-- Exercise prompt --
Identify the lines in the data below that contain "acid" and give only how many there are.

Items from a dataset:

# Amino acid metabolism

Organism: Zea mays
Source: MapMan bin assignment (PLAZA 5.0)

Amino acid metabolism > biosynthesis (215):
LOC100280688, LOC103640223, LOC100191234, LOC100192350, LOC100283376, LOC100280306, LOC100285396, Zm00001eb001310, LOC100283397, LOC100194281, Zm00001eb216710, LOC103645133, LOC100274341, LOC100281571, LOC100193148, LOC100501272, LOC541876, LOC100192461, LOC606722, LOC541855, LOC100286153, LOC100193695, Zm00001eb442560, LOC103645417, Zm00001eb132600,
LOC103630689, LOC100284499, LOC732842, LOC103644181, LOC100381519, LOC103633364, LOC100280321, LOC100191877, LOC542379, Zm00001eb255250, LOC100193705, LOC100282849, Zm00001eb126200, LOC103645124, LOC100191523, LOC100279727, LOC100286090, LOC103644182, LOC100272752, LOC100381655, LOC100273734, LOC103631673, Zm00001eb187180, LOC100283991, Zm00001eb442050,
LOC100193934, LOC100279620, LOC100216685, LOC100191977, Zm00001eb440860, LOC100281038, LOC100381801, LOC100272829, LOC100193467, LOC100273379, Zm00001eb442250, LOC100384793, LOC103644325, LOC100274492, LOC100280816, LOC541942, LOC100273676, LOC100191856, LOC100194257, LOC103639577, LOC100273163, LOC103627829, LOC103645841, LOC100273023, LOC103652503,
LOC100284551, LOC103645840, LOC100280189, Zm00001eb164190, LOC100384514, LOC103630430, LOC100274566, LOC100283445, Zm00001eb349970, LOC100192349, LOC100284817, LOC100193712, LOC100281708, LOC100191549, LOC109939402, LOC100276497, LOC542708, LOC100284885, Zm00001eb397740, LOC100279870, Zm00001eb036060, Zm00001eb370320, LOC100217223, LOC100276531, LOC541714,
LOC100274239, LOC100280276, LOC103636016, LOC100192060, ADT6_2, LOC100284902, LOC100272979, LOC100284200, Zm00001eb030210, LOC100191316, LOC100283015, LOC100274472, LOC100279553, LOC100193253, LOC100281928, LOC103649216, LOC100501537, LOC103651512, Zm00001eb081410, LOC100274106, LOC100284964, LOC100285822, IDI2, LOC100277120, LOC100273931,
LOC100194071, LOC100280735, LOC100194039, LOC103635883, LOC100280499, LOC103645418, LOC118473590, LOC100282341, LOC100216585, LOC541958, LOC100191326, LOC100283288, LOC100284089, LOC100170238, LOC100280719, LOC100285190, LOC103644282, LOC541874, LOC100283304, LOC100279149, LOC100383335, LOC103645273, LOC100286146, LOC100283456, LOC100273302,
LOC100286299, LOC542435, LOC103629163, LOC100272293, LOC732803, LOC100282239, Zm00001eb235160, LOC100281255, LOC100272333, LOC100273126, LOC541873, LOC542438, LOC100280644, LOC100283367, LOC100502399, LOC542727, Zm00001eb218580, LOC100273435, LOC103653478, LOC100282199, Zm00001eb302510, LOC100284394, LOC100286258, LOC542499, LOC778431,
AKHSDH1, Zm00001eb280160, LOC100281949, LOC100284229, LOC606449, LOC103637177, LOC100286245, LOC100285997, LOC542117, LOC100283064, LOC541650, LOC542286, HMT-3, LOC103625743, LOC100192351, LOC100272879, LOC100272983, Zm00001eb133410, LOC100281744, LOC100284799, LOC100191334, LOC100191532, LOC100284589, LOC100272431, LOC100191445,
LOC100286040, LOC100191894, LOC100191987, Zm00001eb218070, Zm00001eb404340, MMT1, LOC103628064, LOC100273905, LOC100136881, LOC100272984, Zm00001eb420260, LOC100383739, LOC103643555, LOC100280067, LOC100191754

Amino acid metabolism > degradation (79):
LOC100280779, LOC103643901, LOC100192910, LOC100284775, LOC103655034, LOC100279205, LOC100217046, LOC100382650, LOC100282236, LOC100192485, LOC100279999, LOC103650140, LOC100277946, LOC100191322, LOC100382262, LOC100286148, LOC103646581, LOC100283686, LOC100285936, LOC103655219, LOC100382372, LOC103625947, LOC100282748, LOC100273608, LOC100274311,
LOC100193367, LOC100283587, LOC100191283, LOC100274124, LOC100283367, LOC100281255, LOC103628325, LOC100272842, LOC100284047, LOC100280392, LOC103648212, LOC100280793, LOC100193220, LOC100283891, LOC100279950, LOC100281617, LOC103645944, LOC103628064, LOC100193096, LOC100285201, LOC100191816, LOC103651518, LOC100275494, LOC100281269, LOC541833,
LOC100276862, LOC100283617, LOC100501719, LOC100282207, LOC100272428, LOC100193293, LOC100193689, LOC100191754, LOC103631817, LOC100193424, LOC100284299, LOC100192757, Zm00001eb212490, LOC100281591, LOC100282861, LOC542543, LOC100283677, LOC541648, LOC100283164, Zm00001eb404340, LOC103635193, LOC100284068, LOC100274380, LOC100280665, LOC100281186,
LOC100217040, LOC100272721, LOC100383025, LOC100273293

Amino acid metabolism > amino acid racemization (1):
LOC100285053

Identifier: 4
Child terms with annotated genes: Amino acid metabolism > biosynthesis (215); Amino acid metabolism > degradation (79); Amino acid metabolism > amino acid racemization (1)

-- Reply to the exercise --
5